At the luncheon following the dedication, Bob Prillaman, long-time WellStar and KSU board of trustee member, described his friend, Tom Phillips, as a brilliant man, and said Phillips' decision to marry his wife of 51 years, Betty, the best decision he's ever made.

Prillaman said in his speech that he once asked Phillips how he decides to donate his time and money to certain charities and causes, to which Phillips said in reply, "You do simply what's right; it does not have anything to do with tax breaks and recognition."

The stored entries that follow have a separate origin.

Source: Rummagene, which extracts columns of genes from supplementary tables. Genes are given as human symbols even where the study used another organism, and not in the table's order.

Genes (23): ARL6IP4, AZIN1, CASP8, CD6, COG3, COPA, DGKA, EIF2B5, EIF4EBP2, GK5, ITK, KLRD1, PDCD7, PRPF3, RBM39, SFMBT2, SON, SP140L, STAT3, TCIRG1, UBXN4, ZNF160, ZNF397
Column: 13059_2019_1651_MOESM7_ESM.xlsx-Hypoxia-gene
Caption: RNA editing events in NK cells is minimal or absent. Stem-loop filtering step retains 3**7**  Table S6. A>I RNA editing events in RADAR database that are induced by hypoxia in NK cells. (XLSX 11 kb)

Genes (60): APC, BCL9L, BIN2, BRWD3, C12orf57, C2CD5, CDC34, CERS4, CHMP4B, DENND1A, EIF3I, FAM89B, FTO, GOLGA5, GPBP1, HADHA, HELB, HSD17B10, INO80D, LETMD1, LIM2, LNPK, MAPK1, MBNL1, MORC2, MYO1F, MZT2A, MZT2B, NAMPT, NBPF10, NBPF8, NCOR2, NSUN5, NUTM2B, PABPC4, PHB2, PIGK, POM121, POM121C, PRAF2, RFX7, RPL10A, RPL18A, RPL23A, RPS16, RPS2, RSL24D1, SAMD9, SBF2, SF3A1, SPIDR, SRGAP2C, TCF20, TFDP2, TM7SF3, TUFM, UBE2L3, UBL7, UBXN2A, ZNF683
Column: 13059_2019_1651_MOESM8_ESM.xlsx-RNAeditingEvents_VEP_conservat-Gene
Caption: by at least two of the three softwares (Table 1 and see Additional file **8**)  Table S7. Evolutionary conservation analysis of all non-synonymous C>U RNA editing sites. (XLSX 18 kb)

Genes (9): APC, ASAH1, CERS4, CSTB, FAM89B, NSUN5, PABPC4, RNPS1, RPS16
Column: 13059_2019_1651_MOESM6_ESM.xlsx-StemLoop_and_A3A_overlap-Gene
Caption: (Additional file 5: Table S4) than those in the 293T/A3A overexpression system (Additional file **6**)  Table S5. C>U RNA editing events shared between NK cells and 293T/APOBEC3A, and NK cells, 293T/APOBEC3A and 293T/APOBEC3G overexpression systems. (XLSX 14 kb)

Genes (232): ACTG1, ADGRE5, AEBP2, AGAP4, AKT3, ALAD, AMBRA1, ANKRD36B, ANKRD36C, APC, ARB2A, ARL6IP4, ASAH1, AZIN1, BCL9L, BIN2, BMS1, BRWD3, BTN3A2, C12orf57, C2CD5, C5orf34, CA11, CCL4L2, CCT5, CD6, CDC34, CENATAC, CERS4, CHMP4B, CNOT9, COG3, COPA, CSTB, CTAGE15, CTDP1, CTSW, CYBA, DCTN2, DDAH2, DDT, DENND1A, DGKA, DGKZ, DHFR2, DLGAP4, DNAJA3, DND1, DNM2, EIF2B5, EIF3I, EPB41, FAM185A, FAM89B, FBL, FCGBP, FLNA, FLNB, FRG1, FTO, GALK2, GALNT1, GAS7, GK5, GOLGA5, GOLGA6L9, GOLGA8A, GOLGA8B, GOLGA8J, GOLGA8N, GOLGA8O, GOLGA8R, GOLGA8T, GON4L, GPBP1, GPI, GTF2H2, GTF2IRD2B, H3C13, HADHA, HELB, HERC2, HFE, HIVEP2, HLA-C, HLA-DPB1, HSD17B10, HSPA1A, HSPA1B, INO80D, ITK, KANSL1, KDM8, KIAA2013, KIR2DL3, KIR3DL1, KLF13, LETMD1, LIM2, LIMK1, LNPK, LRRC37A, MAPK1, MBD5, MBNL1, MED13L, MIGA1, MORC2, MRPS27, MYO1F, MZT2A, MZT2B, NAB1, NAMPT, NBPF1, NBPF10, NBPF12, NBPF15, NBPF20, NBPF8, NBPF9, NCOR2, NPIPA1, NPIPA5, NPIPB3, NPIPB4, NPIPB5, NSF, NSMF, NSUN5, NUP62, NUTM2A, NUTM2B, PABPC4, PARG, PARP10, PDCD7, PHB2, PHF19, PIGK, PKD1, PLEKHA6, PLEKHM1, PNRC1, POLR2J2, POLR2J3, POM121, POM121C, POMZP3, PPP2R5A, PRAF2, PRPF3, PRPF8, PSIP1, PSMB10, PSMC4, PSME1, QPCTL, RAP1B, RASA3, RBM39, RERE, REXO4, RFX7, RGPD3, RHOT1, RIPOR2, RNF213, RNPS1, RPL10A, RPL18A, RPL23A, RPS16, RPS17, RPS2, RPS25, RSL24D1, RUMY4, RWDD1, RXRB, S100A4, SAMD9, SBF2, SF3A1, SFMBT2, SKP1, SLC25A5, SMG1, SMN1, SNX25, SON, SP140L, SPDYE1, SPDYE6, SPDYE8, SPIDR, SRGAP2B, SRGAP2C, STAT3, STAT5A, SUFU, SYNE2, TCF20, TCIRG1, TEP1, TFDP2, THEMIS2, TIMM23, TM7SF3, TRIM37, TTC3, TUBGCP2, TUFM, UBA1, UBE2L3, UBL7, UBXN2A, UBXN4, WDR44, WDR47, YEATS2, ZDHHC3, ZNF160, ZNF253, ZNF394, ZNF397, ZNF480, ZNF595, ZNF683, ZNF701, ZNG1A, ZNG1B
Column: 13059_2019_1651_MOESM2_ESM.xlsx-NK_Hyp-Gene
Caption: frequency in any sample and overrepresented in the hypoxia or normoxia group (Additional file **2**)  Table S1. C>U RNA editing events after the first filter (FDR < 0.05). These events were present at least 5% frequency in any sample and overrepresented in the hypoxia or normoxia group. (XLSX 286 kb)

Genes (101): ACTG1, ADGRE5, AEBP2, ALAD, APC, ASAH1, BCL9L, BIN2, BRWD3, C12orf57, C2CD5, CCT5, CDC34, CERS4, CHMP4B, CNOT9, CSTB, DCTN2, DDAH2, DDT, DENND1A, DGKZ, DHFR2, DLGAP4, DNM2, EIF3I, FAM89B, FBL, FTO, GALK2, GAS7, GOLGA5, GPBP1, GPI, HADHA, HELB, HIVEP2, HSD17B10, INO80D, KDM8, LETMD1, LIM2, LIMK1, LNPK, MAPK1, MBD5, MBNL1, MORC2, MRPS27, MYO1F, MZT2A, MZT2B, NAB1, NAMPT, NBPF10, NBPF8, NCOR2, NPIPB5, NSUN5, NUP62, NUTM2B, PABPC4, PHB2, PHF19, PIGK, PNRC1, POM121, POM121C, PRAF2, PSIP1, PSMB10, PSME1, RFX7, RNF213, RNPS1, RPL10A, RPL18A, RPL23A, RPS16, RPS2, RPS25, RSL24D1, S100A4, SAMD9, SBF2, SF3A1, SKP1, SLC25A5, SPIDR, SRGAP2C, TCF20, TEP1, TFDP2, TM7SF3, TRIM37, TUFM, UBE2L3, UBL7, UBXN2A, YEATS2, ZNF683
Column: 13059_2019_1651_MOESM4_ESM.xlsx-NK_Hyp-Gene
Caption: located in a putative RNA stem-loop structure in exons or UTRs [27] (Additional file **4**)  Table S3. C>U RNA editing events after the third filter (stem-loop). These events are located at the 3′-end of loops in putative stem-loop structures within exons or UTRs. (XLSX 59 kb)

Genes (5): ANKRD36C, GOLGA8B, GTF2H2, NPIPA1, SMG1
Column: 13059_2019_1651_MOESM4_ESM.xlsx-NK_Norm-Gene

Genes (36): APC, BRWD3, C2CD5, CCT5, CHMP4B, CNOT9, EIF3I, FAM89B, FLNA, GOLGA5, HSD17B10, LIMK1, LNPK, MAPK1, MBNL1, MORC2, MRPS27, NAB1, NSUN5, NUP62, PIGK, PNRC1, PSIP1, PSME1, RFX7, RNPS1, SBF2, SF3A1, SKP1, SLC25A5, TCF20, TM7SF3, TRIM37, TUFM, UBE2L3, YEATS2
Column: 13059_2019_1651_MOESM5_ESM.xlsx-NK_Hyp-Gene
Caption: likely to have − 1 T or C (chi-squared, df = 1, p = 0.00000**5**)  Table S4. C>U RNA editing events shared between NK cells and 293T/APOBEC3G overexpression system. (XLSX 22 kb)

Genes (218): ACTG1, ADGRE5, AEBP2, AGAP4, AKT3, ALAD, AMBRA1, ANKRD36B, ANKRD36C, APC, ARB2A, ARL6IP4, ASAH1, AZIN1, BCL9L, BIN2, BMS1, BRWD3, BTN3A2, C12orf57, C2CD5, C5orf34, CA11, CCL4L2, CCT5, CD6, CDC34, CERS4, CHMP4B, CNOT9, COG3, COPA, CSTB, CTAGE15, CTDP1, CYBA, DCTN2, DDAH2, DDT, DENND1A, DGKA, DGKZ, DHFR2, DLGAP4, DNAJA3, DNM2, EIF2B5, EIF3I, EPB41, FAM185A, FAM89B, FBL, FCGBP, FLNA, FLNB, FRG1, FTO, GALK2, GALNT1, GAS7, GK5, GOLGA5, GOLGA8A, GOLGA8B, GOLGA8J, GOLGA8N, GOLGA8R, GOLGA8T, GON4L, GPBP1, GPI, GTF2H2, GTF2IRD2B, H3C13, HADHA, HELB, HERC2, HFE, HIVEP2, HLA-C, HLA-DPB1, HSD17B10, HSPA1A, HSPA1B, INO80D, ITK, KANSL1, KDM8, KIAA2013, KIR3DL1, LETMD1, LIM2, LIMK1, LNPK, LRRC37A, MAPK1, MBD5, MBNL1, MED13L, MIGA1, MORC2, MRPS27, MYO1F, MZT2A, MZT2B, NAB1, NAMPT, NBPF1, NBPF10, NBPF12, NBPF8, NBPF9, NCOR2, NPIPA1, NPIPA5, NPIPB3, NPIPB4, NPIPB5, NSF, NSMF, NSUN5, NUP62, NUTM2A, NUTM2B, PABPC4, PARG, PARP10, PDCD7, PHB2, PHF19, PIGK, PKD1, PLEKHM1, PNRC1, POLR2J3, POM121, POM121C, POMZP3, PPP2R5A, PRAF2, PRPF3, PSIP1, PSMB10, PSMC4, PSME1, QPCTL, RAP1B, RASA3, RBM39, RERE, REXO4, RFX7, RGPD3, RHOT1, RIPOR2, RNF213, RNPS1, RPL10A, RPL18A, RPL23A, RPS16, RPS17, RPS2, RPS25, RSL24D1, RUMY4, RWDD1, RXRB, S100A4, SAMD9, SBF2, SF3A1, SFMBT2, SKP1, SLC25A5, SMG1, SMN1, SNX25, SON, SP140L, SPDYE1, SPDYE6, SPDYE8, SPIDR, SRGAP2C, STAT3, STAT5A, SYNE2, TCF20, TCIRG1, TEP1, TFDP2, THEMIS2, TIMM23, TM7SF3, TRIM37, TTC3, TUBGCP2, TUFM, UBA1, UBE2L3, UBL7, UBXN2A, UBXN4, WDR44, WDR47, YEATS2, ZDHHC3, ZNF160, ZNF253, ZNF394, ZNF397, ZNF480, ZNF595, ZNF683, ZNF701, ZNG1A, ZNG1B
Column: 13059_2019_1651_MOESM3_ESM.xlsx-NK_Hyp-Gene
Caption: To directly examine our hypothesis that hypoxia induces A**3**  Table S2. C>U RNA editing events after the second filter (− 1 C or T). These events have C or T at − 1 nucleotide position. (XLSX 222 kb)

Genes (12): APOBEC3C, APOBEC3F, APOBEC3G, EIF3I, FAM89B, GOLGA5, HSD17B10, RFX7, RPL10A, RPS2, TM7SF3, TUFM
Column: 13059_2019_1651_MOESM10_ESM.xlsx-Sheet1-List_of_primers
Caption: for PCR were obtained from Integrated DNA Technologies and are noted in Additional file **10**  Table S9. Oligonucleotide primer sequences used for PCR amplification and Sanger sequencing. (XLSX 10 kb)

Paper: PMC6383285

Atwater said the foundation has been discussing how to adequately honor the Phillips for their dedication to WellStar for the last year or so, but that plans did not get underway for the tower until January. The new Tom and Betty Phillips Tower, formerly known as the "Blue Tower," was built in 2006, cost $64 million and houses all of WellStar's cardiac services. Several political officials and candidates were also at the event to honor the Phillips, including gubernatorial candidate and former Gov. Roy Barnes and Cobb County chairman candidate Tim Lee.

Also, at the Kennestone Hospital campus, WellStar broke ground on June 23 for a new Kennestone Outpatient Pavilion, a 130,000-square-foot, five-floor medical office building on the corner of Tower Road and Church Street. The outpatient pavilion is owned by several physicians and physicians groups, and headed by health care real estate firm Meadows & Ohly. WellStar Kennestone will lease space in the $34.5 million building, which will include a woman's breast health imaging center on its first floor and an outpatient surgery center and observation rooms on its fourth floors, both funded by WellStar. Floors two, three and five will be doctor offices, funded by private physicians. The building is scheduled to be complete and open to the public in April 2011, said WellStar spokesman Keith Bowermaster.